* [WHAT TO DO]
Wherever "formula" shows up in the records below, copy the whole line.

________________________

RHEA:46132: cholesterol + NADPH + O2 + H(+) = 25-hydroxycholesterol + NADP(+) + H2O

Left side:
- cholesterol: CHEBI:16113; formula C27H46O, charge 0; SMILES CC(C)CCC[C@@H](C)[C@H]1CC[C@H]2[C@@H]3CC=C4C[C@@H](O)CC[C@]4(C)[C@H]3CC[C@]12C
- NADPH [NADPH(4−)]: CHEBI:57783; formula C21H26N7O17P3, charge -4; SMILES NC(=O)C1=CN([C@@H]2O[C@H](COP(=O)([O-])OP(=O)([O-])OC[C@H]3O[C@@H](n4cnc5c(N)ncnc54)[C@H](OP(=O)([O-])[O-])[C@@H]3O)[C@@H](O)[C@H]2O)C=CC1
- O2 [dioxygen]: CHEBI:15379; formula O2, charge 0; SMILES O=O
- H(+) [hydron]: CHEBI:15378; formula H, charge 1; SMILES [H+]
Right side:
- 25-hydroxycholesterol: CHEBI:42977; formula C27H46O2, charge 0; SMILES C[C@H](CCCC(C)(C)O)[C@H]1CC[C@H]2[C@@H]3CC=C4C[C@@H](O)CC[C@]4(C)[C@H]3CC[C@]12C
- NADP(+) [NADP(3−)]: CHEBI:58349; formula C21H25N7O17P3, charge -3; SMILES NC(=O)c1ccc[n+]([C@@H]2O[C@H](COP(=O)([O-])OP(=O)([O-])OC[C@H]3O[C@@H](n4cnc5c(N)ncnc54)[C@H](OP(=O)([O-])[O-])[C@@H]3O)[C@@H](O)[C@H]2O)c1
- H2O [water]: CHEBI:15377; formula H2O, charge 0; SMILES O
Reaction SMILES (left to right): [H][C@@]12C/C=C3/C[C@@H](O)CC[C@]3(C)[C@@]1([H])CC[C@@]1(C)[C@@]2([H])CC[C@]1([H])[C@H](C)CCCC(C)C.NC(=O)C1=CN([C@@H]2O[C@H](COP(=O)([O-])OP(=O)([O-])OC[C@H]3O[C@@H](N4C=NC5=C4N=CN=C5N)[C@H](OP(=O)([O-])[O-])[C@@H]3O)[C@@H](O)[C@H]2O)C=CC1.O=O.[H+]>>[H][C@@]12C/C=C3/C[C@@H](O)CC[C@]3(C)[C@@]1([H])CC[C@@]1(C)[C@@]2([H])CC[C@]1([H])[C@H](C)CCCC(C)(C)O.NC(=O)C1=CC=C[N+]([C@@H]2O[C@H](COP(=O)([O-])OP(=O)([O-])OC[C@H]3O[C@@H](N4C=NC5=C4N=CN=C5N)[C@H](OP(=O)([O-])[O-])[C@@H]3O)[C@@H](O)[C@H]2O)=C1.[H]O[H]
Status: approved, chemically balanced.
Gene Ontology function: GO:0001567 cholesterol 25-hydroxylase activity
Cross-references: Reactome R-HSA-191983.3
Specific form of: cholesterol + AH2 + O2 = 25-hydroxycholesterol + A + H2O (RHEA:21104)

Enzymes curated in Swiss-Prot (5 proteins, 5 organisms):
- Homo sapiens (Human): CH25H, Cholesterol 25-hydroxylase (O95992; physiological direction left-to-right; experimental; PMID:9852097)
- Mus musculus (Mouse): Ch25h, Cholesterol 25-hydroxylase (Q9Z0F5; physiological direction left-to-right; experimental; PMID:9852097)
- Danio rerio (Zebrafish) (Brachydanio rerio): ch25h, Cholesterol 25-hydroxylase-like protein (Q5PRC0; physiological direction left-to-right; by similarity)
- Rattus norvegicus (Rat): Ch25h, Cholesterol 25-hydroxylase (Q4QQV7; physiological direction left-to-right; by similarity)
- Sus scrofa (Pig): CH25H, Cholesterol 25-hydroxylase (Q4G1G8; physiological direction left-to-right; by similarity)

Literature: PMID:9852097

________________________

* [RESPONSE BELOW]
- cholesterol: CHEBI:16113; formula C27H46O, charge 0; SMILES CC(C)CCC[C@@H](C)[C@H]1CC[C@H]2[C@@H]3CC=C4C[C@@H](O)CC[C@]4(C)[C@H]3CC[C@]12C
- NADPH [NADPH(4−)]: CHEBI:57783; formula C21H26N7O17P3, charge -4; SMILES NC(=O)C1=CN([C@@H]2O[C@H](COP(=O)([O-])OP(=O)([O-])OC[C@H]3O[C@@H](n4cnc5c(N)ncnc54)[C@H](OP(=O)([O-])[O-])[C@@H]3O)[C@@H](O)[C@H]2O)C=CC1
- O2 [dioxygen]: CHEBI:15379; formula O2, charge 0; SMILES O=O
- H(+) [hydron]: CHEBI:15378; formula H, charge 1; SMILES [H+]
- 25-hydroxycholesterol: CHEBI:42977; formula C27H46O2, charge 0; SMILES C[C@H](CCCC(C)(C)O)[C@H]1CC[C@H]2[C@@H]3CC=C4C[C@@H](O)CC[C@]4(C)[C@H]3CC[C@]12C
- NADP(+) [NADP(3−)]: CHEBI:58349; formula C21H25N7O17P3, charge -3; SMILES NC(=O)c1ccc[n+]([C@@H]2O[C@H](COP(=O)([O-])OP(=O)([O-])OC[C@H]3O[C@@H](n4cnc5c(N)ncnc54)[C@H](OP(=O)([O-])[O-])[C@@H]3O)[C@@H](O)[C@H]2O)c1
- H2O [water]: CHEBI:15377; formula H2O, charge 0; SMILES O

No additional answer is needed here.